Notice in Figure 1-16 that two boot blocks are used. On the first boot, the hostname is set to piZero and WiFi is configured. The second block runs after subsequent boots, downloads the blink program, and then runs it.

So, after the microSD card has been put into the Pi Zero and booted up for the first time (just leave it to do its thing for a couple of minutes), unplug it and power it back up again. Now, if you have an LED connected to pin 18 (Figure 1-16), it should start blinking.


PiBakery is a really neat way of setting up a headless Raspberry Pi. However, as well as setting up a microSD card for first use, you can also modify configurations. So if you power down the Raspberry Pi we set up earlier, remove the SD card, and insert it back into your computer, PiBakery will detect that it has been used on the SD card before and offer to load up the configuration. Because a first boot has already taken place, only the on every boot will be shown. But you can edit this and make changes, or even add more blocks without having to write the SD card again.

See Also

For full documentation on PiBakery, see

1.10 Booting from a Real Hard Disk or USB Flash Drive


Your microSD card is too small and/or you are concerned about your entire operating system running on an SD card.


You can connect external USB flash drives, USB hard disks, or high-capacity SSDs, and they should be recognized by your Raspberry Pi for storage. However, if you want your Raspberry Pi to be able to boot from the external hard disk rather than just accessing it as a data store, there are a few steps you need to take:

  1. Invest in a Raspberry Pi 4 B with 4 GB of RAM. It’s worth it to have the extra computing power if you are going to add a proper disk. Also, booting from USB only became an option with the Raspberry Pi 3 and subsequent models.

  2. Start by following Recipe 1.7 to install Raspbian on your Pi using a microSD card.

  3. Unless you have just downloaded NOOBS, make sure your Pi is up to date by following Recipe 3.40.

  4. Configure the Raspberry Pi’s hardware so that it will boot from USB. This involves the use of something called the OTP (One Time Programming). As the name suggests, this makes a permanent change to the Raspberry Pi’s hardware, which you cannot then undo. So it’s particularly important to ensure that your Raspberry Pi is up to date (Recipe 3.40) and to be very careful when typing the following command into a Terminal session. Note the use of the | (bar or pipe symbol) in the middle of the command. You will normally find this symbol next to the left Shift key (Shift and backslash - \) on a Windows keyboard and near the Enter key on a Mac keyboard.


    Throughout the book, I use a $ at the start of each line where you are expected to type a command. The response from the command line will not be prefixed by anything; it will appear just as it does on the Raspberry Pi’s screen.

    $ echo program_usb_boot_mode=1 | sudo tee -a /boot/config.txt

    Shut down your Raspberry Pi (Recipe 1.16) and remove the microSD card.

  5. Attach the USB external disk (or flash drive) to your regular computer and follow Recipe 1.7 to install a disk image on it.

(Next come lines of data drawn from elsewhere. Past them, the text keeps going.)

- H+ + NADPH + 4-methyl-3-oxo-pentanoyl-ACP ⇌ NADP + 4-methyl-3-hydroxy-pentanoyl-ACP in the cytosol. 4-methyl-3-oxo-pentanoyl-ACP:NADP+ oxidoreductase (EC 1.1.1.100), encoded by TRUNC_050__k141_45374_17.
- H+ + NADPH + 6-methyl-3-oxo-heptanoyl-ACP ⇌ NADP + 6-methyl-3-hydroxy-heptanoyl-ACP in the cytosol. 6-methyl-3-oxo-heptanoyl-ACP:NADP+ oxidoreductase (EC 1.1.1.100), encoded by TRUNC_050__k141_45374_17.
- H+ + NADPH + 8-methyl-3-oxo-nonanoyl-ACP ⇌ NADP + 8-methyl-3-hydroxy-nonanoyl-ACP in the cytosol. 8-methyl-3-oxo-nonanoyl-ACP:NADP+ oxidoreductase (EC 1.1.1.100), encoded by TRUNC_050__k141_45374_17.
- H+ + NADPH + 10-methyl-3-oxo-undecanoyl-ACP ⇌ NADP + 10-methyl-3-hydroxy-undecanoyl-ACP in the cytosol. 10-methyl-3-oxo-undecanoyl-ACP:NADP+ oxidoreductase (EC 1.1.1.100), encoded by TRUNC_050__k141_45374_17.
- H+ + NADPH + 12-methyl-3-oxo-tridecanoyl-ACP ⇌ NADP + 12-methyl-3-hydroxy-tridecanoyl-ACP in the cytosol. 12-methyl-3-oxo-tridecanoyl-ACP:NADP+ oxidoreductase (EC 1.1.1.100), encoded by TRUNC_050__k141_45374_17.
- H+ + NADPH + 14-methyl-3-oxo-pentadecanoyl-ACP ⇌ NADP + 14-methyl-3-hydroxy-pentadecanoyl-ACP in the cytosol. 14-methyl-3-oxo-pentadecanoyl-ACP:NADP+ oxidoreductase (EC 1.1.1.100), encoded by TRUNC_050__k141_45374_17.
- H+ + NADPH + 3-Oxooctodecanoyl-ACP ⇌ NADP + 3-Hydroxyoctodecanoyl-ACP in the cytosol. 3-Hydroxyoctodecanoyl-ACP:NADP+ oxidoreductase (EC 1.1.1.100), encoded by TRUNC_050__k141_45374_17.
- H+ + NADH + trans-2,3-Dehydroacyl-[acyl-carrier protein] → NAD + Acyl-[acyl-carrier protein] in the cytosol. acyl-[acyl-carrier-protein]:NAD+ oxidoreductase (EC 1.3.1.9), no gene assigned.
- R-3-hydroxypalmitoyl-acyl-carrierprotein- ⇌ H2O + 2-Hexadecenoyl-[acyl-carrier protein] in the cytosol. (3R)-3-Hydroxypalmitoyl-[acyl-carrier protein] hydro-lyase (EC 4.2.1.59), encoded by TRUNC_050__k141_38121_33.
- H+ + NADH + (2E)-Octadecenoyl-[acp] → NAD + Stearoyl-[acyl-carrier protein] in the cytosol. rxn07579 (EC 1.3.1.9), no gene assigned.
- H2O + Stearoyl-[acyl-carrier protein] → H+ + ACP + ocdca in the cytosol. RXN-9548 (EC 3.1.2.14), no gene assigned.
- H+ + NADPH + 3-oxo-cis-dodec-5-enoyl-[acyl-carrier protein] ⇌ NADP + (R)-3-hydroxy-cis-dodec-5-enoyl-[acyl-carrier protein] in the cytosol. 3-oxoacyl-[acyl-carrier-protein] reductase (n-C12:1) (EC 1.1.1.100), encoded by TRUNC_050__k141_45374_17.
- (R)-3-hydroxy-cis-dodec-5-enoyl-[acyl-carrier protein] → H2O + trans-3-cis-5-dodecenoyl-[acyl-carrier protein] in the cytosol. 3-hydroxyacyl-[acyl-carrier-protein] dehydratase (n-C12:1) (EC 4.2.1.59), encoded by TRUNC_050__k141_38121_33.
- H+ + NADH + trans-3-cis-5-dodecenoyl-[acyl-carrier protein] ⇌ NAD + cis-dodec-5-enoyl-[acyl-carrier protein] in the cytosol. enoyl-[acyl-carrier-protein] reductase (NADH) (n-C12:1) (EC 1.3.1.9), no gene assigned.
- H+ + NADPH + 3-oxo-cis-myristol-7-eoyl-[acyl-carrier protein] ⇌ NADP + (R)-3-hydroxy-cis-myristol-7-eoyl-[acyl-carrier protein] in the cytosol. 3-oxoacyl-[acyl-carrier-protein] reductase (n-C14:1) (EC 1.1.1.100), encoded by TRUNC_050__k141_45374_17.
- (R)-3-hydroxy-cis-myristol-7-eoyl-[acyl-carrier protein] → H2O + trans-3-cis-7-myristoleoyl-[acyl-carrier protein] in the cytosol. 3-hydroxyacyl-[acyl-carrier-protein] dehydratase (n-C14:1) (EC 4.2.1.59), encoded by TRUNC_050__k141_38121_33.
- H+ + NADH + trans-3-cis-7-myristoleoyl-[acyl-carrier protein] ⇌ NAD + Tetradecenoyl-ACP in the cytosol. enoyl-[acyl-carrier-protein] reductase (NADH) (n-C14:1) (EC 1.3.1.9), no gene assigned.
- H+ + NADPH + 3-oxo-cis-palm-9-eoyl-[acyl-carrier protein] ⇌ NADP + (R)-3-hydroxy-cis-palm-9-eoyl-[acyl-carrier protein] in the cytosol. 3-oxoacyl-[acyl-carrier-protein] reductase (n-C16:1) (EC 1.1.1.100), encoded by TRUNC_050__k141_45374_17.
- (R)-3-hydroxy-cis-palm-9-eoyl-[acyl-carrier protein] → H2O + trans-3-cis-9-palmitoleoyl-[acyl-carrier protein] in the cytosol. 3-hydroxyacyl-[acyl-carrier-protein] dehydratase (n-C16:1) (EC 4.2.1.59), encoded by TRUNC_050__k141_38121_33.
- H+ + NADH + trans-3-cis-9-palmitoleoyl-[acyl-carrier protein] ⇌ NAD + Hexadecenoyl-ACP in the cytosol. enoyl-[acyl-carrier-protein] reductase (NADH) (n-C16:1) (EC 1.3.1.9), no gene assigned.
- H+ + NADPH + 3-Oxooctadecanoyl-[acyl-carrier protein] ⇌ NADP + R-3-Hydroxyoctadecanoyl-acyl-carrierprotein- in the cytosol. 3-oxoacyl-[acyl-carrier-protein] reductase (n-C18:0) (EC 1.1.1.100), encoded by TRUNC_050__k141_45374_17.
- R-3-Hydroxyoctadecanoyl-acyl-carrierprotein- → H2O + trans-octadec-2-enoyl-[acyl-carrier protein] in the cytosol. 3-hydroxyacyl-[acyl-carrier-protein] dehydratase (n-C18:0) (EC 4.2.1.59), encoded by TRUNC_050__k141_38121_33.
- H+ + NADPH + 3-oxo-cis-vacc-11-enoyl-[acyl-carrier protein] ⇌ NADP + (R)-3-hydroxy-cis-vacc-11-enoyl-[acyl-carrier protein] in the cytosol. 3-oxoacyl-[acyl-carrier-protein] reductase (n-C18:1) (EC 1.1.1.100), encoded by TRUNC_050__k141_45374_17.
- (R)-3-hydroxy-cis-vacc-11-enoyl-[acyl-carrier protein] → H2O + trans-3-cis-11-vacceoyl-[acyl-carrier protein] in the cytosol. 3-hydroxyacyl-[acyl-carrier-protein] dehydratase (n-C18:1) (EC 4.2.1.59), encoded by TRUNC_050__k141_38121_33.
- H+ + NADH + trans-3-cis-11-vacceoyl-[acyl-carrier protein] ⇌ NAD + Octadecenoyl-ACP in the cytosol. enoyl-[acyl-carrier-protein] reductase (NADH) (n-C18:1) (EC 1.3.1.9), no gene assigned.
- H2O + Octadecanoyl-ACP → H+ + ACP + ocdca in the cytosol. fatty-acyl-ACP hydrolase (EC 3.1.2.14), no gene assigned.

  6. Eject and unplug the USB drive from your regular computer and connect it to your Raspberry Pi.

  7. Power up your Raspberry Pi; it should begin to boot from the USB drive. You will receive a message saying that the root filesystem has been resized, and after a while the usual Pixel desktop interface will appear on the screen.

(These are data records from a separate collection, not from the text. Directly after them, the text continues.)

- L-Serine <=> 5,10-Methylenetetrahydromethanopterin. L-Serine + 5,6,7,8-Tetrahydromethanopterin <=> 5,10-Methylenetetrahydromethanopterin + Glycine + H2O (R09099, EC 2.1.2.1). Catalysed by glycine hydroxymethyltransferase: FE840_011155.
- 2-Phospho-D-glycerate <=> 3-Phospho-D-glycerate (R01518, EC 5.4.2.11). Catalysed by 2,3-bisphosphoglycerate-dependent phosphoglycerate mutase: FE840_005530.
- alpha-D-Glucose 6-phosphate <=> beta-D-Fructose 6-phosphate (R02740, EC 5.3.1.9). Catalysed by glucose-6-phosphate isomerase: pgi.
- Homogentisate <=> 4-Maleylacetoacetate. Homogentisate + Oxygen <=> 4-Maleylacetoacetate (R02519, EC 1.13.11.5). Catalysed by homogentisate 1,2-dioxygenase: FE840_020345.
- 4-Maleylacetoacetate <=> 4-Fumarylacetoacetate (R03181, EC 5.2.1.2). Catalysed by maleylacetoacetate isomerase: maiA (FE840_020355).
- 3-Fumarylpyruvate <=> Fumarate + Pyruvate. 3-Fumarylpyruvate + H2O <=> Fumarate + Pyruvate (R01085, EC 3.7.1.20). Catalysed by fumarylpyruvate hydrolase: FE840_000355.
- 3,4-Dihydroxybenzoate <=> 3-Carboxy-cis,cis-muconate. 3,4-Dihydroxybenzoate + Oxygen <=> 3-Carboxy-cis,cis-muconate (R01631, EC 1.13.11.3). Catalysed by protocatechuate 3,4-dioxygenase, alpha subunit: pcaG (FE840_002065); protocatechuate 3,4-dioxygenase, beta subunit: pcaH (FE840_002070).
- Formate <=> CO2. Formate + NAD+ <=> H+ + CO2 + NADH (R00519, EC 1.17.1.9). Catalysed by formate dehydrogenase major subunit: fdhF (FE840_003190); formate dehydrogenase iron-sulfur subunit: FE840_003195; formate dehydrogenase subunit delta: FE840_003180.
- 4-Hydroxybenzoate <=> 3,4-Dihydroxybenzoate. 4-Hydroxybenzoate + Oxygen + NADPH + H+ <=> 3,4-Dihydroxybenzoate + NADP+ + H2O (R01298, EC 1.14.13.2). Catalysed by p-hydroxybenzoate 3-monooxygenase: pobA (FE840_018650).
- 2,3-Dihydroxytoluene <=> 2-Hydroxy-6-keto-2,4-heptadienoate. 2,3-Dihydroxytoluene + Oxygen <=> 2-Hydroxy-6-keto-2,4-heptadienoate (R04089, EC 1.13.11.2). Catalysed by catechol 2,3-dioxygenase: FE840_008475.
- S-(Hydroxymethyl)glutathione <=> S-Formylglutathione. S-(Hydroxymethyl)glutathione + NAD+ <=> S-Formylglutathione + NADH + H+ (R06983, EC 1.1.1.284). Catalysed by S-(hydroxymethyl)glutathione dehydrogenase / alcohol dehydrogenase: FE840_014045.
- S-Formylglutathione <=> Formate. S-Formylglutathione + H2O <=> Formate + Glutathione (R00527, EC 3.1.2.12). Catalysed by S-formylglutathione hydrolase: fghA (FE840_014070).
- Methylamine <=> N-Methyl-L-glutamate. Methylamine + L-Glutamate <=> Ammonia + N-Methyl-L-glutamate (R01586, EC 2.1.1.21). Catalysed by methylamine---glutamate N-methyltransferase subunit A: FE840_000840; methylamine---glutamate N-methyltransferase subunit B: FE840_000845; methylamine---glutamate N-methyltransferase subunit C: FE840_000850.
- N-Methyl-L-glutamate <=> Formaldehyde. N-Methyl-L-glutamate + Acceptor + H2O <=> L-Glutamate + Formaldehyde + Reduced acceptor (R00609, EC 1.5.99.5). Catalysed by methylglutamate dehydrogenase subunit A: FE840_017000; methylglutamate dehydrogenase subunit B: FE840_016995; methylglutamate dehydrogenase subunit C: FE840_016990; methylglutamate dehydrogenase subunit D: FE840_016985.
- D-Gluconic acid <=> 6-Phospho-D-gluconate. ATP + D-Gluconic acid <=> ADP + 6-Phospho-D-gluconate (R01737, EC 2.7.1.12). Catalysed by gluconokinase: FE840_007685.
- D-Gluconic acid <=> 2-Keto-D-gluconic acid. D-Gluconic acid + FAD <=> 2-Keto-D-gluconic acid + FADH2 (R01741, EC 1.1.99.3). Catalysed by gluconate 2-dehydrogenase alpha chain: FE840_017535; gluconate 2-dehydrogenase gamma chain: FE840_017540.
- 2-Dehydro-3-deoxy-D-gluconate <=> (4S)-4,6-Dihydroxy-2,5-dioxohexanoate. 2-Dehydro-3-deoxy-D-gluconate + NAD+ <=> (4S)-4,6-Dihydroxy-2,5-dioxohexanoate + NADH + H+ (R01542, EC 1.1.1.127). Catalysed by 2-dehydro-3-deoxy-D-gluconate 5-dehydrogenase: kduD (FE840_018090).
- L-Aspartate 4-semialdehyde <=> (2S,4S)-4-Hydroxy-2,3,4,5-tetrahydrodipicolinate. L-Aspartate 4-semialdehyde + Pyruvate <=> (2S,4S)-4-Hydroxy-2,3,4,5-tetrahydrodipicolinate + H2O (R10147, EC 4.3.3.7). Catalysed by 4-hydroxy-tetrahydrodipicolinate synthase: FE840_010490, FE840_019150, FE840_019510.
- 3-Hydroxypimeloyl-CoA <=> 3-Oxopimeloyl-CoA. 3-Hydroxypimeloyl-CoA + NAD+ <=> 3-Oxopimeloyl-CoA + NADH + H+ (R05305, EC 1.1.1.35). Catalysed by 3-hydroxyacyl-CoA dehydrogenase / enoyl-CoA hydratase / 3-hydroxybutyryl-CoA epimerase: FE840_006985.
- Xanthine <=> Urate. Xanthine + NAD+ + H2O <=> Urate + NADH + H+ (R02103, EC 1.17.1.4). Catalysed by xanthine dehydrogenase small subunit: xdhA (FE840_001190); xanthine dehydrogenase large subunit: xdhB (FE840_001195).
- 5-Hydroxyisourate <=> 5-Hydroxy-2-oxo-4-ureido-2,5-dihydro-1H-imidazole-5-carboxylate. 5-Hydroxyisourate + H2O <=> 5-Hydroxy-2-oxo-4-ureido-2,5-dihydro-1H-imidazole-5-carboxylate (R06601, EC 3.5.2.17). Catalysed by 5-hydroxyisourate hydrolase: uraH (FE840_001250).
- (S)-Allantoin <=> Allantoate. (S)-Allantoin + H2O <=> Allantoate (R02425, EC 3.5.2.5). Catalysed by allantoinase: puuE (FE840_001295).
- Allantoate <=> (S)-Ureidoglycolate + Urea. Allantoate + H2O <=> (S)-Ureidoglycolate + Urea (R02422, EC 3.5.3.4). Catalysed by allantoicase: alc (FE840_001280).
- Urea <=> HCO3- + Ammonia. Urea + 2 H2O <=> HCO3- + 2 Ammonia (R13420, EC 3.5.1.5). Catalysed by urease subunit alpha: ureC (FE840_016865); urease subunit beta: FE840_016875; urease subunit gamma: FE840_016880.
- Ammonia <=> L-Glutamine. ATP + L-Glutamate + Ammonia <=> ADP + Orthophosphate + L-Glutamine (R00253, EC 6.3.1.2). Catalysed by glutamine synthetase: FE840_001270, FE840_007545, FE840_007695, FE840_010390, glnA (FE840_013420), FE840_015775.
- Acrylic acid <=> Acrylamide. Acrylic acid + Ammonia <=> Acrylamide + H2O (R05551, EC 3.5.1.4). Catalysed by amidase: FE840_010430, FE840_015975, FE840_019120.
- 3'-Phosphoadenylyl sulfate <=> Adenylyl sulfate. 3'-Phosphoadenylyl sulfate + H2O <=> Adenylyl sulfate + Orthophosphate (R00508, EC 3.1.3.7). Catalysed by 3'(2'), 5'-bisphosphate nucleotidase: cysQ (FE840_017005).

If you want to switch your Raspberry Pi’s main disk to a real disk while at the same time finding a good enclosure for your Raspberry Pi 2 and 3, one really nice solution is the DIY Pi Desktop kit from Element 14. This kit (shown in Figure 1-17) consists of the following:

  • A USB-to-mSATA (1.8 inch) adapter board that fits on top of your Raspberry Pi
  • A U-shaped USB connector that connects one of the Raspberry Pi’s USB ports to the USB-to-mSATA interface board
  • A heatsink for your Raspberry Pi’s processor chip
  • A stylish and compact case for the Raspberry Pi that includes a push button that acts as a start button to boot the Raspberry Pi

You are also going to need the following items to complete the kit:

  • A 1.8-inch mSATA disk drive. I would go for an SSD because they are more robust and use less power than a magnetic hard disk.
  • A good power supply. Because you are now going to need to power both the Raspberry Pi and a USB disk, you might need to upgrade your power supply. Element 14 recommends the use of a 5V 2.5A power supply (see also Recipe 1.4).
  • Optionally a Pi Camera (Recipe 1.17) if you want your Pi Desktop to have a webcam.
Figure 1-17. Element 14 DIY Pi Desktop kit

The supplied instruction leaflet for assembling the hardware for the kit is easy to follow, but before you get everything boxed up I would strongly recommend following the instructions in “Solution” before you fix the Raspberry Pi into the enclosure, because after it’s in, it’s very difficult to remove the microSD card from the Raspberry Pi.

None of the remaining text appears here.